3-Hydroxyacyl Coenzyme A Dehydrogenase | 3(S)-Hydroxy-4-Methyl-Pentanoyl Coenzyme A [mitochondrion] + NAD+ [mitochondrion] + 0.54371 prot_A0A0G2JER1 [cytoplasm] → 3-Oxo-4-Methyl-Pentanoyl Coenzyme A [mitochondrion] + H+ [mitochondrion] + NADH [mitochondrion] | several | - | Hadhb | -
Acetyl Coenzyme A C-Acyltransferase | 3-Oxo-4-Methyl-Pentanoyl Coenzyme A [mitochondrion] + CoA [mitochondrion] + 1.53423 prot_Q3UKH3 [cytoplasm] → Acetyl Coenzyme A [mitochondrion] + Isobutyryl Coenzyme A [mitochondrion] | several | - | Acaa2 | -
Acetyl Coenzyme A C-Acyltransferase (reversible) | Acetyl Coenzyme A [mitochondrion] + Isobutyryl Coenzyme A [mitochondrion] + 0.408081 prot_A0A0G2JER1 [cytoplasm] → 3-Oxo-4-Methyl-Pentanoyl Coenzyme A [mitochondrion] + CoA [mitochondrion] | several | - | Hadhb | -
Acetyl Coenzyme A C-Acyltransferase | 3-Oxo-4-Methyl-Pentanoyl Coenzyme A [mitochondrion] + CoA [mitochondrion] + 0.673437 prot_A0A0G2JER1 [cytoplasm] → Acetyl Coenzyme A [mitochondrion] + Isobutyryl Coenzyme A [mitochondrion] | several | - | Hadhb | -
Acetyl Coenzyme A C-Acyltransferase (reversible) | Acetyl Coenzyme A [mitochondrion] + Isobutyryl Coenzyme A [mitochondrion] + 0.00405221 prot_Q8BMS1 [cytoplasm] → 3-Oxo-4-Methyl-Pentanoyl Coenzyme A [mitochondrion] + CoA [mitochondrion] | several | - | Hadha | -
Acetyl Coenzyme A C-Acyltransferase | 3-Oxo-4-Methyl-Pentanoyl Coenzyme A [mitochondrion] + CoA [mitochondrion] + 0.00405221 prot_Q8BMS1 [cytoplasm] → Acetyl Coenzyme A [mitochondrion] + Isobutyryl Coenzyme A [mitochondrion] | several | - | Hadha | -
Enoyl Coenzyme A Hydratase (reversible) | 3(S)-Hydroxy-4-Methyl-Pentanoyl Coenzyme A [mitochondrion] + 0.00154275 prot_Q8BH95 [cytoplasm] → 4-Methyl-Trans-2-Pentenoyl Coenzyme A [mitochondrion] + H2O [mitochondrion] | several | - | Echs1 | -
Enoyl Coenzyme A Hydratase | 4-Methyl-Trans-2-Pentenoyl Coenzyme A [mitochondrion] + H2O [mitochondrion] + 0.00154275 prot_Q8BH95 [cytoplasm] → 3(S)-Hydroxy-4-Methyl-Pentanoyl Coenzyme A [mitochondrion] | several | - | Echs1 | -
Enoyl Coenzyme A Hydratase (reversible) | 3(S)-Hydroxy-4-Methyl-Pentanoyl Coenzyme A [mitochondrion] + 0.00405221 prot_Q8BMS1 [cytoplasm] → 4-Methyl-Trans-2-Pentenoyl Coenzyme A [mitochondrion] + H2O [mitochondrion] | several | - | Hadha | -
Enoyl Coenzyme A Hydratase | 4-Methyl-Trans-2-Pentenoyl Coenzyme A [mitochondrion] + H2O [mitochondrion] + 0.00405221 prot_Q8BMS1 [cytoplasm] → 3(S)-Hydroxy-4-Methyl-Pentanoyl Coenzyme A [mitochondrion] | several | - | Hadha | -
Enoyl Coenzyme A Hydratase (reversible) | 3(S)-Hydroxy-4-Methyl-Pentanoyl Coenzyme A [mitochondrion] + 0.00157104 prot_Q9R0Z4 [cytoplasm] → 4-Methyl-Trans-2-Pentenoyl Coenzyme A [mitochondrion] + H2O [mitochondrion] | several | - | Ehhadh | -
Enoyl Coenzyme A Hydratase | 4-Methyl-Trans-2-Pentenoyl Coenzyme A [mitochondrion] + H2O [mitochondrion] + 0.00157104 prot_Q9R0Z4 [cytoplasm] → 3(S)-Hydroxy-4-Methyl-Pentanoyl Coenzyme A [mitochondrion] | several | - | Ehhadh | -
Enoyl Coenzyme A Hydratase (reversible) | 3(S)-Hydroxy-4-Methyl-Pentanoyl Coenzyme A [mitochondrion] + 0.000219595 prot_A0A0G2JER1 [cytoplasm] → 4-Methyl-Trans-2-Pentenoyl Coenzyme A [mitochondrion] + H2O [mitochondrion] | several | - | Hadhb | -
Enoyl Coenzyme A Hydratase | 4-Methyl-Trans-2-Pentenoyl Coenzyme A [mitochondrion] + H2O [mitochondrion] + 0.000219595 prot_A0A0G2JER1 [cytoplasm] → 3(S)-Hydroxy-4-Methyl-Pentanoyl Coenzyme A [mitochondrion] | several | - | Hadhb | -
Arachidonic acid transport into the mitochondria (reversible) | Arachidonoyl Coenzyme A [mitochondrion] + L-Carnitine [mitochondrion] + 0.0132414 prot_A2A8E7 [cytoplasm] → C20:4 Carnitine [mitochondrion] + CoA [mitochondrion] | several | - | Cpt2 | -
Arachidonic acid transport into the mitochondria | C20:4 Carnitine [mitochondrion] + CoA [mitochondrion] + 0.0132414 prot_A2A8E7 [cytoplasm] → Arachidonoyl Coenzyme A [mitochondrion] + L-Carnitine [mitochondrion] | several | - | Cpt2 | -
Beta oxidation of long chain fatty acid | Arachidonoyl Coenzyme A [mitochondrion] + 9 CoA [mitochondrion] + 5 FAD [mitochondrion] + 9 H2O [mitochondrion] + 9 NAD+ [mitochondrion] + 516.832 prot_Q07417 [cytoplasm] → 10 Acetyl Coenzyme A [mitochondrion] + 5 FADH2 [mitochondrion] + 9 H+ [mitochondrion] + 9 NADH [mitochondrion] | several | - | Acads | -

## WORK TO COMPLETE
Look in the material above for the line with "prot_Q8BMS1 [cytoplasm] → 3-Oxo-4-Methyl-Pentanoyl" and the line with "H2O [mitochondrion] + 0.00157104", and transcribe exactly those lines and all lines between them, nothing more.

## OUTPUT
Acetyl Coenzyme A C-Acyltransferase (reversible) | Acetyl Coenzyme A [mitochondrion] + Isobutyryl Coenzyme A [mitochondrion] + 0.00405221 prot_Q8BMS1 [cytoplasm] → 3-Oxo-4-Methyl-Pentanoyl Coenzyme A [mitochondrion] + CoA [mitochondrion] | several | - | Hadha | -
Acetyl Coenzyme A C-Acyltransferase | 3-Oxo-4-Methyl-Pentanoyl Coenzyme A [mitochondrion] + CoA [mitochondrion] + 0.00405221 prot_Q8BMS1 [cytoplasm] → Acetyl Coenzyme A [mitochondrion] + Isobutyryl Coenzyme A [mitochondrion] | several | - | Hadha | -
Enoyl Coenzyme A Hydratase (reversible) | 3(S)-Hydroxy-4-Methyl-Pentanoyl Coenzyme A [mitochondrion] + 0.00154275 prot_Q8BH95 [cytoplasm] → 4-Methyl-Trans-2-Pentenoyl Coenzyme A [mitochondrion] + H2O [mitochondrion] | several | - | Echs1 | -
Enoyl Coenzyme A Hydratase | 4-Methyl-Trans-2-Pentenoyl Coenzyme A [mitochondrion] + H2O [mitochondrion] + 0.00154275 prot_Q8BH95 [cytoplasm] → 3(S)-Hydroxy-4-Methyl-Pentanoyl Coenzyme A [mitochondrion] | several | - | Echs1 | -
Enoyl Coenzyme A Hydratase (reversible) | 3(S)-Hydroxy-4-Methyl-Pentanoyl Coenzyme A [mitochondrion] + 0.00405221 prot_Q8BMS1 [cytoplasm] → 4-Methyl-Trans-2-Pentenoyl Coenzyme A [mitochondrion] + H2O [mitochondrion] | several | - | Hadha | -
Enoyl Coenzyme A Hydratase | 4-Methyl-Trans-2-Pentenoyl Coenzyme A [mitochondrion] + H2O [mitochondrion] + 0.00405221 prot_Q8BMS1 [cytoplasm] → 3(S)-Hydroxy-4-Methyl-Pentanoyl Coenzyme A [mitochondrion] | several | - | Hadha | -
Enoyl Coenzyme A Hydratase (reversible) | 3(S)-Hydroxy-4-Methyl-Pentanoyl Coenzyme A [mitochondrion] + 0.00157104 prot_Q9R0Z4 [cytoplasm] → 4-Methyl-Trans-2-Pentenoyl Coenzyme A [mitochondrion] + H2O [mitochondrion] | several | - | Ehhadh | -
Enoyl Coenzyme A Hydratase | 4-Methyl-Trans-2-Pentenoyl Coenzyme A [mitochondrion] + H2O [mitochondrion] + 0.00157104 prot_Q9R0Z4 [cytoplasm] → 3(S)-Hydroxy-4-Methyl-Pentanoyl Coenzyme A [mitochondrion] | several | - | Ehhadh | -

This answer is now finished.